Work order:
Repeat, line for line, the entries below from the first line to the line containing "- 4-Methyl-5-(2-hydroxyethyl)-thiazole +", counting both ends.

[Source material — start]

One subsystem of SRR9220211.asm1 (Gibbons-Lab/2021_microbiome_course_data), a genome-scale metabolic model of an organism or community that the file does not name: 22 reactions and 23 genes.
The model file names no subsystems; reactions are grouped by the subsystem or pathway that their identifiers have in BiGG, VMH, KEGG or MetaCyc.

- H2O + O-Phospho-4-hydroxy-L-threonine → 4-Hydroxy-L-threonine + Phosphate in the cytosol. 4-Hydroxy-L-threonine synthase, encoded by k141_461_18.
- H2O + Thiamin → 4-Amino-5-hydroxymethyl-2-methylpyrimidine + 4-Methyl-5-(2-hydroxyethyl)-thiazole + H+ in the cytosol. Aminopyrimidine aminohydrolase, no gene assigned.
- 4-Amino-5-hydroxymethyl-2-methylpyrimidine + ATP → 4-Amino-2-methyl-5-phosphomethylpyrimidine + ADP + H+ in the cytosol. Hydroxymethylpyrimidine kinase (ATP), encoded by k141_207_137.
- 4-Methyl-5-(2-hydroxyethyl)-thiazole + ATP → 4-Methyl-5-(2-phosphoethyl)-thiazole + ADP + H+ in the cytosol. Hydroxyethylthiazole kinase, no gene assigned.
- 4-(cytidine 5'-diphospho)-2-C-methyl-D-erythritol + ATP → 2-phospho-4-(cytidine 5'-diphospho)-2-C-methyl-D-erythritol + ADP + H+ in the cytosol. 4-(cytidine 5'-diphospho)-2-C-methyl-D-erythritol kinase, encoded by k141_287_15.
- ATP + Dephospho-CoA → ADP + Coenzyme A + H+ in the cytosol. Dephospho-CoA kinase, encoded by k141_582_38.
- ATP + GTP → AMP + Guanosine 3'-diphosphate 5'-triphosphate + H+ in the cytosol. ATP:GTP 3'-diphosphotransferase (EC 2.7.6.5), encoded by k141_413_28 or k141_55_13 or k141_854_32. Rhea 22088, 22089; KEGG R00429; MetaNetX MNXR100457.
- ATP + H+ + Lipoate → Lipoyl-AMP + Diphosphate in the cytosol. Lipoate-ATP adenylate transferase, encoded by k141_405_12.
- ATP + R Mevalonate → R 5 Phosphomevalonate + ADP + H+ in the cytosol. Mevalonate kinase (atp), encoded by k141_104_3.
- ATP + Nicotinamide adenine dinucleotide → ADP + Nicotinamide adenine dinucleotide phosphate + H+ in the cytosol. NAD kinase, encoded by k141_854_33.
- H2O + NMN → Phosphate + N Ribosylnicotinamide in the cytosol. Nicotinamide ribonucleotide phosphohydrolase, encoded by k141_237_45.
- Phosphate + N Ribosylnicotinamide ⇌ Nicotinamide + Alpha-D-Ribose 1-phosphate + H+ in the cytosol. Purine-nucleoside phosphorylase, encoded by k141_852_14.
- Nicotinate D-ribonucleoside + Phosphate ⇌ Nicotinate + Alpha-D-Ribose 1-phosphate + H+ in the cytosol. Nucleotide phosphatase, encoded by k141_852_14.
- ATP + Pyridoxal → ADP + Pyridoxal 5'-phosphate + H+ in the cytosol. Pyridoxal kinase, encoded by k141_207_137.
- ATP + Riboflavin C17H20N4O6 → ADP + FMN C17H19N4O9P + H+ in the cytosol. Riboflavin kinase, encoded by k141_273_16.
- ATP + FMN C17H19N4O9P + H+ → Flavin adenine dinucleotide oxidized + Diphosphate in the cytosol. FMN adenylyltransferase, encoded by k141_273_16.
- Fe2+ + Staphyloferrin A ⇌ Iron bound extracellular staphyloferrin A in the extracellular space. Staphyloferrin A Mediated Iron Acquisition, encoded by k141_441_6 and k141_441_8.
- Fe2+ + Staphyloferrin B ⇌ Iron bound extracellular staphyloferrin B in the extracellular space. Staphyloferrin B Mediated Iron Acquisition, encoded by k141_441_6 and k141_441_8.
- 2 Superoxide anion + 2 H+ → Hydrogen peroxide + O2 in the cytosol. Superoxide dismutase, encoded by k141_185_11.
- Hydrogen peroxide + Reduced thioredoxin → 2 H2O + Oxidized thioredoxin in the cytosol. Hydrogen peroxide reductase (thioredoxin) (EC 1.11.1.15, 1.11.1.16), encoded by k141_320_48 or k141_866_1 or (k141_320_48 and k141_866_1) or (k141_353_56 and k141_353_57) or (k141_320_48 and k141_353_56 and k141_353_57). MetaNetX MNXR104815.
- ATP + L-Cysteine + 1-deoxy-D-xylulose 5-phosphate + L-Tyrosine → 4-Hydroxy-benzyl alcohol + 4-Methyl-5-(2-phosphoethyl)-thiazole + L-Alanine + AMP + CO2 + H2O + Diphosphate + H+ in the cytosol. Thiazole phosphate synthesis, encoded by k141_43_5 or k141_60_13.
- ATP + Thiamin → AMP + Thiamine diphosphate + H+ in the cytosol. Thiamine diphosphokinase, encoded by k141_287_39.

Genes: k141_461_18, k141_287_15, k141_582_38, k141_273_16, k141_413_28, k141_55_13, k141_854_32, k141_207_137, k141_405_12, k141_104_3, k141_854_33, k141_237_45, k141_852_14, k141_441_6, k141_441_8, k141_185_11, k141_320_48, k141_866_1, k141_353_56, k141_353_57, k141_43_5, k141_60_13, k141_287_39

Subsystem: Cofactor and Prosthetic Group Metabolism
One subsystem of AGORA2 Escherichia coli DEC15D, a genome-scale metabolic model of Escherichia coli DEC15D, version 2.01: 12 reactions and 19 genes.

reaction | equation | compartment | EC | gene rule | PMID
Alanine Racemase | L-alanine <=> D-alanine | cytosol | 5.1.1.1 | 868209.3.1277.peg or 868209.3.4551.peg | -
D-alanine--D-alanine ligase (EC 6.3.2.4) | 2 D-alanine + ATP => ADP + D-Alanyl-D-alanine + H+ + phosphate | cytosol | 6.3.2.4 | - | -
D-Amino acid dehydrogenase | D-alanine + FAD + H2O => FADH2 + Ammonium + Pyruvate | cytosol | 1.4.99.1 | BE35_RS17855 or WP_001266908.1 | -
N-Acetyl-L-Aspartate Amidohydrolase | N-acetyl-L-aspartate(2-) + H2O => Acetate + L-aspartate | cytosol | 3.5.1.15 | BE35_RS15040 | -
Argininosuccinate Synthase | L-aspartate + ATP + L-citrulline => AMP + N(omega)-(L-Arginino)succinate + H+ + Diphosphate | cytosol | 6.3.4.5 | 868209.3.3520_23.peg | -
Argininosuccinate Lyase | N(omega)-(L-Arginino)succinate <=> L-arginine + Fumarate | cytosol | 4.3.2.1 | 868209.3.1107_25.peg or 868209.3.4450_26.peg | -
Asparagine Synthase (Glutamine-Hydrolysing) | L-aspartate + ATP + L-glutamine + H2O => AMP + L-asparagine + L-glutamate + H+ + Diphosphate | cytosol | 6.3.5.4 | 868209.3.457_11.peg | -
L Aspartate ammonia ligase ADP forming | L-aspartate + ATP + Ammonium <=> ADP + L-asparagine + H+ + phosphate | cytosol | - | BE35_RS08485 | -
L-Asparagine Amidohydrolase / Cyanoamino Acid Metabolism / Nitrogen Metabolism Ec:3.5.1.1 Ec:3.5.1.38 | L-asparagine + H2O => L-aspartate + Ammonium | cytosol | 3.5.1.38 | 868209.3.1889_16.peg or 868209.3.3280_15.peg | -
asparagine synthetase | L-aspartate + ATP + Ammonium => AMP + L-asparagine + H+ + Diphosphate | cytosol | 6.3.1.1 | 868209.3.4195.peg | -
L-aspartase | L-aspartate => Fumarate + Ammonium | cytosol | 4.3.1.1 | BE35_RS02330 or WP_000069437.1 | -
Aspartate Transaminase | 2-Oxoglutarate + L-aspartate <=> L-glutamate + Oxaloacetate | cytosol | 2.6.1.1 | 868209.3.1505.peg or 868209.3.4867.peg or 868209.3.791.peg or 868209.3.901.peg | -

Genes: 868209.3.1277.peg, 868209.3.4551.peg, 868209.3.1107_25.peg, 868209.3.4450_26.peg, 868209.3.3520_23.peg, 868209.3.457_11.peg, 868209.3.4195.peg, BE35_RS08485, BE35_RS02330, WP_000069437.1, 868209.3.1505.peg, 868209.3.4867.peg, 868209.3.791.peg, 868209.3.901.peg, BE35_RS17855, WP_001266908.1, BE35_RS15040, 868209.3.1889_16.peg, 868209.3.3280_15.peg

Subsystem: Alanine and aspartate metabolism
Gut microbiome atlas model msp_0190: Pentose phosphate pathway
Organism: Bacteroides sp. CAG:530 (metagenomic species pangenome msp_0190)
15 reactions.
The model file names no subsystems; reactions are grouped by the subsystem or pathway that their identifiers have in BiGG, VMH, KEGG or MetaCyc.

reaction | equation | compartment | EC | gene rule | PMID
ATP:D-ribose 5-phosphotransferase | ATP + D-Ribose → ADP + ribose-5-phosphate | cytosol | 2.7.1.15 | - | -
ATP:D-ribose-5-phosphate pyrophosphotransferase | ATP + ribose-5-phosphate → AMP + PRPP | cytosol | 2.7.6.1 | - | -
D-Ribose-5-phosphate ketol-isomerase | ribose-5-phosphate ⇌ D-Ribulose5-phosphate | cytosol | 5.3.1.6 | - | -
D-Ribulose-5-phosphate 3-epimerase | D-Ribulose5-phosphate ⇌ D-Xylulose5-phosphate | cytosol | 5.1.3.1 | - | -
D-Xylulose 5-phosphate D-glyceraldehyde-3-phosphate-lyase | Phosphate + H+ + D-Xylulose5-phosphate → H2O + Glyceraldehyde3-phosphate + Acetylphosphate | cytosol | 4.1.2.9 | - | -
2-Deoxy-D-ribose-5-phosphate acetaldehyde-lyase | deoxyribose-5-phosphate ⇌ Acetaldehyde + Glyceraldehyde3-phosphate | cytosol | 4.1.2.4 | - | -
Sedoheptulose-7-phosphate:D-glyceraldehyde-3-phosphate | Glyceraldehyde3-phosphate + Sedoheptulose7-phosphate → ribose-5-phosphate + D-Xylulose5-phosphate | cytosol | 2.2.1.1 | - | -
D-Ribose 1,5-phosphomutase | Ribose 1-phosphate ⇌ ribose-5-phosphate | cytosol | 5.4.2.2, 5.4.2.7 | - | -
2-dehydro-3-deoxy-D-gluconate-6-phosphate | 2-Keto-3-deoxy-6-phosphogluconate ⇌ Pyruvate + Glyceraldehyde3-phosphate | cytosol | 4.1.2.14 | - | -
beta-D-Glucose:NAD+ 1-oxoreductase | NAD + beta-D-Glucose ⇌ NADH + H+ + Gluconolactone | cytosol | 1.1.1.47 | - | -
beta-D-Glucose:NADP+ 1-oxoreductase | NADP + beta-D-Glucose ⇌ NADPH + H+ + Gluconolactone | cytosol | 1.1.1.47 | - | -
ATP:2-dehydro-3-deoxy-D-gluconate 6-phosphotransferase | ATP + 2-keto-3-deoxygluconate → ADP + 2-Keto-3-deoxy-6-phosphogluconate | cytosol | 2.7.1.45 | - | -
6-Phospho-D-glucono-1,5-lactone lactonohydrolase | H2O + 6-phospho-D-glucono-1-5-lactone → H+ + 6-Phospho-D-gluconate | cytosol | 3.1.1.31 | - | -
Deoxyribokinase | ADP + deoxyribose-5-phosphate ⇌ ATP + Thyminose | cytosol | 2.7.1.15 | - | -
glycerate kinase | ATP + Glycerate → ADP + 2-Phospho-D-glycerate | cytosol | 2.7.1.31 | - | -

[Source material — finish]

Answer:
One subsystem of SRR9220211.asm1 (Gibbons-Lab/2021_microbiome_course_data), a genome-scale metabolic model of an organism or community that the file does not name: 22 reactions and 23 genes.
The model file names no subsystems; reactions are grouped by the subsystem or pathway that their identifiers have in BiGG, VMH, KEGG or MetaCyc.

- H2O + O-Phospho-4-hydroxy-L-threonine → 4-Hydroxy-L-threonine + Phosphate in the cytosol. 4-Hydroxy-L-threonine synthase, encoded by k141_461_18.
- H2O + Thiamin → 4-Amino-5-hydroxymethyl-2-methylpyrimidine + 4-Methyl-5-(2-hydroxyethyl)-thiazole + H+ in the cytosol. Aminopyrimidine aminohydrolase, no gene assigned.
- 4-Amino-5-hydroxymethyl-2-methylpyrimidine + ATP → 4-Amino-2-methyl-5-phosphomethylpyrimidine + ADP + H+ in the cytosol. Hydroxymethylpyrimidine kinase (ATP), encoded by k141_207_137.
- 4-Methyl-5-(2-hydroxyethyl)-thiazole + ATP → 4-Methyl-5-(2-phosphoethyl)-thiazole + ADP + H+ in the cytosol. Hydroxyethylthiazole kinase, no gene assigned.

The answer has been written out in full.